WMNs are being tested around the world to help connect rural communities to the Internet, giving them access to the digital services that are becoming more prominent in daily life. The tools for WMNs are mounted on rooftops and have coverages that can expand to include communities of various sizes.
The main challenge here is that the New Zealand terrain can often be difficult – not just for people to navigate, but for wireless signals. This is where the UAVs play their role. Specific models of UAV with extended flying capability will be utilised to enhance the connectivity and data transmissions of ground WMNs. This is where Dr Wanqing’s research comes in.
The project team investigated the optimal allocation of WMN gateways or routers so that the number of required WMN gateways or routers could be minimised while keeping all end users covered. They found that hierarchical architecture presents a heuristic solution. Accordingly, a two-tier architecture was designed with the target of supporting several Gbps data rates.

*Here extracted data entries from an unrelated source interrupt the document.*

Pathway: Caprolactam degradation - Paracoccus aestuarii
KEGG pathway paex00930
Organism: Paracoccus aestuarii (Prokaryotes > Bacteria > Alphaproteobacteria > Paracoccus)
Class: Metabolism > Xenobiotics biodegradation and metabolism

Reactions
  5-Carboxy-2-pentenoyl-CoA => (3S)-3-Hydroxyadipyl-CoA. 5-Carboxy-2-pentenoyl-CoA + H2O <=> (3S)-3-Hydroxyadipyl-CoA (R06942, EC 4.2.1.17). Catalysed by 3-hydroxyacyl-CoA dehydrogenase / enoyl-CoA hydratase / 3-hydroxybutyryl-CoA epimerase: JHW48_11425.
  (3S)-3-Hydroxyadipyl-CoA => 3-Oxoadipyl-CoA. (3S)-3-Hydroxyadipyl-CoA + NAD+ <=> 3-Oxoadipyl-CoA + NADH + H+ (R06941, EC 1.1.1.35). Catalysed by 3-hydroxyacyl-CoA dehydrogenase / enoyl-CoA hydratase / 3-hydroxybutyryl-CoA epimerase: JHW48_11425.
  Cyclohexane => Cyclohexanol. Cyclohexane + Oxygen + NADH + H+ <=> Cyclohexanol + NAD+ + H2O (R06945, EC 1.14.15.3). Catalysed by alkane 1-monooxygenase: JHW48_02905.
Redox homeostasis > glutathione-based redox regulation > glutathione biosynthesis
Oryza sativa Kitaake, MapMan bin assignment (PLAZA 5.0)

Identifier: 10.3.1
Parent terms: is a Redox homeostasis > glutathione-based redox regulation
Child terms with annotated genes: Redox homeostasis > glutathione-based redox regulation > glutathione biosynthesis > gamma-glutamyl:cysteine ligase (2); Redox homeostasis > glutathione-based redox regulation > glutathione biosynthesis > glutathione synthetase (GS) (3)

Redox homeostasis > glutathione-based redox regulation > glutathione biosynthesis > gamma-glutamyl:cysteine ligase (2):
- OsKitaake05g021800
- OsKitaake07g132600

Redox homeostasis > glutathione-based redox regulation > glutathione biosynthesis > glutathione synthetase (GS) (3):
OsKitaake12g157900, OsKitaake12g088400, OsKitaake11g212600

Various simulations and experiments were conducted to investigate UAV reliability in supporting ground-air connections.
The team designed several algorithms to efficiently handle UAV movements so that energy-efficient and performance-guaranteed ground links could be formed. They compared two major routing algorithms for the purpose of delivering high-performance data in our network.
They explored how to schedule data flows so that the network would be able to implement energy and performance transmission adjustments in a self-healing and self-organising way.
This study showed that Network Calculus is a promising tool to develop a simple yet effective scheduling policy for network communication purposes.
In the final report, key lessons are explained in further detail including:
- ground architecture
- UAV connections
- efficient data delivery
The research team has been presenting results to an international audience through conferences and online seminars. They plan to visit local telecommunication companies and remote residences to share the outcomes with end users and ISPs.
The research has been published through the 2021 IEEE 18th Annual Consumer Communications & Networking Conference: A seamless and efficient transition algorithm for aerial drone multicasting.